Most of the people who could face huge fines and jail time under the DTCA have no idea the new law applies to them. Dual-use restrictions mean the new law affects researchers even if they have no relationship – and have never had a relationship – with the Department of Defence.
The third major criticism of the new law is that Defence virtually encouraged public ignorance of its ramifications, and actively refused to engage in proper public consultation.
Senator David Fawcett, Liberal,South Australia
Speaking in Parliament as the Bill passed the Senate, Senator David Fawcett(2), a Liberal from South Australia, former Army helicopter test pilot and commanding officer as a Lt-Colonel of the RAAF Aircraft Research and Development Unit, delivered a withering rebuke to his former alma mater in a speech pillorying Defence’s approach:
“One of the things the committee found was that the consultations undertaken by the Department of Defence in this case were inadequate, and that would be understating the extent of the consultations. As someone who served for over 23 years in Defence, I am ashamed to have to tell this chamber that the consultation was inadequate.This lack shows that many in Defence are put into roles—they might be working with an industry sector or an academic sector that they have never been a part of—and sometimes their concept of what will have an impact is not informed by their own life experience; and that is why consultation is so important. Consultation is important not only to transmit information but also to provide real opportunities to listen and understand what the practical impact of measures that the parliament legislates may have on industry or on academia.”
According to some working in the field, lack of consultation is the least of Defence’s sins.
Brendan Jones, a longtime critic who used to run an Australian Defence-related research business but who now has emigrated his business because of these and other anti-inventiveness laws, says Australian industry’s concerns have been ignored.
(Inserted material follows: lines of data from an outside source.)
Cardiolipin Biosynthesis CL(22:5(7Z,10Z,13Z,16Z,19Z)/18:2(9Z,12Z)/16:0/22:5(7Z,10Z,13Z,16Z,19Z)) (SMP0705428)

Organism: Rattus norvegicus
Category: Metabolite Pathway / Metabolic

Summary
Cardiolipin (CL) is an important component of the inner mitochondrial membrane where it constitutes about 20% of the total lipid composition. It is essential for the optimal function of numerous enzymes that are involved in mitochondrial energy metabolism (Wikipedia). Cardiolipin biosynthesis occurs mainly in the mitochondria, but there also exists an alternative synthesis route for CDP-diacylglycerol that takes place in the endoplasmic reticulum. This second route may supplement this pathway. All membrane-localized enzymes are coloured dark green in the image. First, dihydroxyacetone phosphate (or glycerone phosphate) from glycolysis is used by the cytosolic enzyme glycerol-3-phosphate dehydrogenase [NAD(+)] to synthesize sn-glycerol 3-phosphate. Second, the mitochondrial outer membrane enzyme glycerol-3-phosphate acyltransferase esterifies an acyl-group to the sn-1 position of sn-glycerol 3-phosphate to form 1-acyl-sn-glycerol 3-phosphate (lysophosphatidic acid or LPA). Third, the enzyme 1-acyl-sn-glycerol-3-phosphate acyltransferase converts LPA into phosphatidic acid (PA or 1,2-diacyl-sn-glycerol 3-phosphate) by esterifying an acyl-group to the sn-2 position of the glycerol backbone. PA is then transferred to the inner mitochondrial membrane to continue cardiolipin synthesis. Fourth, magnesium-dependent phosphatidate cytidylyltransferase catalyzes the conversion of PA into CDP-diacylglycerol. Fifth, CDP-diacylglycerol--glycerol-3-phosphate 3-phosphatidyltransferase synthesizes phosphatidylglycerophosphate (PGP). Sixth, phosphatidylglycerophosphatase and protein-tyrosine phosphatase dephosphorylates PGP to form phosphatidylglycerol (PG). Last, cardiolipin synthase catalyzes the synthesis of cardiolipin by transferring a phosphatidyl group from a second CDP-diacylglycerol to PG. It requires a divalent metal cation cofactor.

References
PMID 15057822, PMID 22673903, PMID 15489334, PMID 15632090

“A very big problem with the DTCA is the lack of protection for commercial confidentiality. The Department of Defence has a history of stealing intellectual property, abusing inside information for commercial gain, and an ongoing corruption problem.
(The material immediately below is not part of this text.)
Cardiolipin Biosynthesis CL(18:0/18:2(9Z,12Z)/20:5(5Z,8Z,11Z,14Z,17Z)/16:1(9Z)) (SMP0650182)

Organism: Rattus norvegicus
Category: Metabolite Pathway / Metabolic

Summary:
Cardiolipin (CL) is an important component of the inner mitochondrial membrane where it constitutes about 20% of the total lipid composition. It is essential for the optimal function of numerous enzymes that are involved in mitochondrial energy metabolism (Wikipedia). Cardiolipin biosynthesis occurs mainly in the mitochondria, but there also exists an alternative synthesis route for CDP-diacylglycerol that takes place in the endoplasmic reticulum. This second route may supplement this pathway. All membrane-localized enzymes are coloured dark green in the image. First, dihydroxyacetone phosphate (or glycerone phosphate) from glycolysis is used by the cytosolic enzyme glycerol-3-phosphate dehydrogenase [NAD(+)] to synthesize sn-glycerol 3-phosphate. Second, the mitochondrial outer membrane enzyme glycerol-3-phosphate acyltransferase esterifies an acyl-group to the sn-1 position of sn-glycerol 3-phosphate to form 1-acyl-sn-glycerol 3-phosphate (lysophosphatidic acid or LPA). Third, the enzyme 1-acyl-sn-glycerol-3-phosphate acyltransferase converts LPA into phosphatidic acid (PA or 1,2-diacyl-sn-glycerol 3-phosphate) by esterifying an acyl-group to the sn-2 position of the glycerol backbone. PA is then transferred to the inner mitochondrial membrane to continue cardiolipin synthesis. Fourth, magnesium-dependent phosphatidate cytidylyltransferase catalyzes the conversion of PA into CDP-diacylglycerol. Fifth, CDP-diacylglycerol--glycerol-3-phosphate 3-phosphatidyltransferase synthesizes phosphatidylglycerophosphate (PGP). Sixth, phosphatidylglycerophosphatase and protein-tyrosine phosphatase dephosphorylates PGP to form phosphatidylglycerol (PG). Last, cardiolipin synthase catalyzes the synthesis of cardiolipin by transferring a phosphatidyl group from a second CDP-diacylglycerol to PG. It requires a divalent metal cation cofactor.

“They also have their own business enterprises (Defence actually bids for its own contracts!) and business partners.
“The DTCA ‘forces’ companies to reveal their intellectual property to Defence, with no protection against it being abused.
“The DTCA also imposes a considerable financial burden on businesses; even by Defence’s own rubbery numbers, compliance will cost your business $152,188 just for the first year,” Jones says.
(1) The TPP is a trade treaty between 12 Pacific Rim nations, expected to be signed by the Australian government in 2015. The US Dept of Agriculture has estimated it will result in 00.00% benefit to Australia. Critics say it will raise prices on medicines, audio, video and streamed products and services, and be to the detriment of Australian copyright and intellectual property regimes.
(2) Senator Fawcett is also chairman of the Defence sub-committee of the Joint Standing Committee on Foreign Affairs, Defence and Trade, and a member of the parent JSCFADT committee.